Movies

Chick: When Derek Jeter sees where my new bug bites are, he’s going to go ballistic.

–McDonald’s, 51st & 3rd

Overheard by: Jack

Enlightened film student to dense film student: Y’know, I can’t wait for you to wake up one day, sit straight up in bed with your eyes open wide and realize that Quentin Tarantino sucks ass!

–Borders

Old guy to wife: God, Matthew McConaughey is a fucking faggot. That guy’s been sucking cock since he was born.

–42nd & Broadway

Newspaper peddler: Read all about it!

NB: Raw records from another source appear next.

MNXR186910: norfloxacin:Na+ antiport

Reaction: Na(+) [side 1] + norfloxacin [side 2] = Na(+) [side 2] + norfloxacin [side 1]
Mass and charge balanced. Transport between compartments.
Compounds:
- Na(+) (MNXM27; chebi:29101), Na, charge 1, SMILES [Na+]
- norfloxacin (MNXM64938; chebi:100246), C16H18FN3O3, charge 0, SMILES CCN1C=C(C(=O)O)C(=O)C2=CC(F)=C(N3CCNCC3)C=C21

The same reaction in each source database:
- MetaCyc TRANS-RXN-347 (norfloxacin:Na+ antiport): norfloxacin [inside] + Na+ [outside] <=> norfloxacin [outside] + Na+ [inside]
- ModelSEED rxn46506 (norfloxacin:Na+ antiport): Na+ [outside] + Norfloxacin [inside] = Na+ [inside] + Norfloxacin [outside]
- [NOG protein co-treated with Phenylmercuric Acetate co-treated with dorsomorphin co-treated with 4-(5-benzo(1,3)dioxol-5-yl-4-pyridin-2-yl-1H-imidazol-2-yl)benzamide] results in decreased expression of CELF5 mRNA (PMID 27188386)
- [NOG protein co-treated with trichostatin A co-treated with dorsomorphin co-treated with 4-(5-benzo(1,3)dioxol-5-yl-4-pyridin-2-yl-1H-imidazol-2-yl)benzamide] results in decreased expression of CELF5 mRNA (PMID 27188386)
- [NOG protein co-treated with Phenylmercuric Acetate co-treated with dorsomorphin co-treated with 4-(5-benzo(1,3)dioxol-5-yl-4-pyridin-2-yl-1H-imidazol-2-yl)benzamide] results in decreased expression of CELSR2 mRNA (PMID 27188386)
- [NOG protein co-treated with Phenylmercuric Acetate co-treated with dorsomorphin co-treated with 4-(5-benzo(1,3)dioxol-5-yl-4-pyridin-2-yl-1H-imidazol-2-yl)benzamide] results in decreased expression of CELSR3 mRNA (PMID 27188386)
- [LDN 193189 co-treated with 4-(5-benzo(1,3)dioxol-5-yl-4-pyridin-2-yl-1H-imidazol-2-yl)benzamide co-treated with FGF2 protein] results in increased expression of CEMIP2 protein (PMID 37664457)
- [NOG protein co-treated with Phenylmercuric Acetate co-treated with dorsomorphin co-treated with 4-(5-benzo(1,3)dioxol-5-yl-4-pyridin-2-yl-1H-imidazol-2-yl)benzamide] results in decreased expression of CEMIP2 mRNA (PMID 27188386)
- [NOG protein co-treated with trichostatin A co-treated with dorsomorphin co-treated with 4-(5-benzo(1,3)dioxol-5-yl-4-pyridin-2-yl-1H-imidazol-2-yl)benzamide] results in decreased expression of CEMIP2 mRNA (PMID 27188386)
- [NOG protein co-treated with Valproic Acid co-treated with dorsomorphin co-treated with 4-(5-benzo(1,3)dioxol-5-yl-4-pyridin-2-yl-1H-imidazol-2-yl)benzamide] results in decreased expression of CEMIP2 mRNA (PMID 27188386)
- [NOG protein co-treated with Vorinostat co-treated with dorsomorphin co-treated with 4-(5-benzo(1,3)dioxol-5-yl-4-pyridin-2-yl-1H-imidazol-2-yl)benzamide] results in decreased expression of CEMIP2 mRNA (PMID 27188386)
- [NOG protein co-treated with Phenylmercuric Acetate co-treated with dorsomorphin co-treated with 4-(5-benzo(1,3)dioxol-5-yl-4-pyridin-2-yl-1H-imidazol-2-yl)benzamide] results in increased expression of CENATAC mRNA (PMID 27188386)
- [NOG protein co-treated with Phenylmercuric Acetate co-treated with dorsomorphin co-treated with 4-(5-benzo(1,3)dioxol-5-yl-4-pyridin-2-yl-1H-imidazol-2-yl)benzamide] results in decreased expression of CENPA mRNA (PMID 27188386)
- [NOG protein co-treated with Phenylmercuric Acetate co-treated with dorsomorphin co-treated with 4-(5-benzo(1,3)dioxol-5-yl-4-pyridin-2-yl-1H-imidazol-2-yl)benzamide] results in decreased expression of CENPF mRNA (PMID 27188386)
- [NOG protein co-treated with Phenylmercuric Acetate co-treated with dorsomorphin co-treated with 4-(5-benzo(1,3)dioxol-5-yl-4-pyridin-2-yl-1H-imidazol-2-yl)benzamide] results in decreased expression of CENPH mRNA (PMID 27188386)
Organism: Pseudomonas aeruginosa UCBPP-PA14
EC: 2.1.2.3; 3.5.4.10

Reactions catalysed
AICAR + 10-Formyltetrahydrofolate => FAICAR + tetrahydropteroyl mono-L-glutamate
FAICAR <=> Inosinic acid + Water

Enzyme or complex: AICAR transformylase / IMP cyclohydrolase (Bifunctional purine biosynthesis protein PurH, purH, UniProt Q02FG6)
1.H.1.4.2  Protein up-regulated during nitrogen stress 1, PUN1 (YLR414c). Colocalizes with Sur7 in punctate patches of the plasma membrane.
  Example: PUN1 of Saccharomyces cerevisiae [Yeast]
  Substrates: ion
  Protein: PUN1 (Q06991) - Protein PUN1 - Saccharomyces cerevisiae (strain ATCC 204508 / S288c) (Baker's yeast) - 5 TMS - Cell membrane / Multi-pass membrane protein

1.H.1.4.3  Uncharacterized protein
  Example: UP of Aspergillus niger [Fungi]
  Protein: G3XZI4 - Putative uncharacterized protein - Aspergillus niger (strain ATCC 1015 / CBS 113.46 / FGSC A1144 / LSHB Ac4 / NCTC 3858a / NRRL 328 / USDA 3528.7) - 5 TMS

1.H.1.4.4  4 TMS uncharacterized protein
  Example: UP of Saccharomyces cerevisiae [Yeast]
  Protein: YKL187C (P34231) - Uncharacterized protein YKL187C - Saccharomyces cerevisiae (strain ATCC 204508 / S288c) (Baker's yeast) - 5 TMS - Mitochondrion

1.H.1.4.5  Uncharacterized protein
  Example: UP of Aspergillus oryzae [Fungi]
  Protein: Q2TX92 - Predicted protein - Aspergillus oryzae (strain ATCC 42149 / RIB 40) (Yellow koji mold) - 4 TMS

1.H.1.4.6  Ecm7, (448aas; 4 TMS), is a member of the PMP-22/EMP/MP20 Claudin superfamily of transmembrane proteins that includes gamma-subunits of voltage-gated calcium channels. It appears to interact with Mid1 and regulate the activity of the Cch1/Mid1 channel (TC# 1.A.1.11.10; Martin et al., 2011). Ecm7p is related to members of TC families 1.H.1, 1.H.2 and 1.A.81.
  Example: Ecm7 of Saccharomyces cerevisiae [Fungi]
  Substrates: calcium(2+)
  Protein: ECM7 (Q06200) - Protein ECM7 - Saccharomyces cerevisiae (strain ATCC 204508 / S288c) (Baker's yeast) - 4 TMS - Membrane / Multi-pass membrane protein

1.H.1.5.1  β-type IP39 protein of 264 aas and 4 TMSs in a 1 3 TMS arrangement. Euglenoid flagellates have striped surface structures comprising pellicles, which allow the cell shape to vary from rigid to flexible during the characteristic movement of the flagellates. In Euglena gracilis, the pellicular strip membranes are covered with paracrystalline arrays of a major integral membrane protein, IP39, a four TMS protein with the conserved sequence motif of the PMP-22/EMP/MP20/Claudin superfamily. Suzuki et al. 2013 reported the three-dimensional structure of Euglena IP39 determined by electron crystallography. Two-dimensional crystals of IP39 formed a striated pattern of antiparallel double-rows in which trimeric IP39 units are longitudinally polymerised, resulting in continuously extending zigzag-shaped lines. Structural analysis revealed an asymmetric molecular arrangement in the trimer, suggesting that at least four different interactions between neighbouring protomers are involved. A combination of such multiple interactions would be important for linear strand formation of membrane proteins in a lipid bilayer (Suzuki et al. 2013).
  Example: IP39 of Euglena gracilis [Euglenozoa]
  Substrates: ion
  Protein: Q65Z38 - Beta-type IP39 - Euglena gracilis - 4 TMS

Britney Spears just died! Read all about it!

–Wall St & Broadway

11-year-old girl, leaning on subway pole: I want to jump on this pole like Tila Tequila! She can put her legs up over her head!

–E train, 50th St

Chick: It’s like that movie — what’s it called?
Dude: Stand by Me?
Chick: No, Gummo.

–Staten Island

Overheard by: Same thing

Employee #1 sinking dejectedly next to bookshelf: There should be a movie of my life.
Employee #2: That would be the worst movie ever.
Employee #1: Heyyy!

–The Strand

Tourist: What’s the name of the movie?
Busy cameraman: Gone with the Wind, Part Two.
Tourist, walking away: Well, that’s a smart-ass answer.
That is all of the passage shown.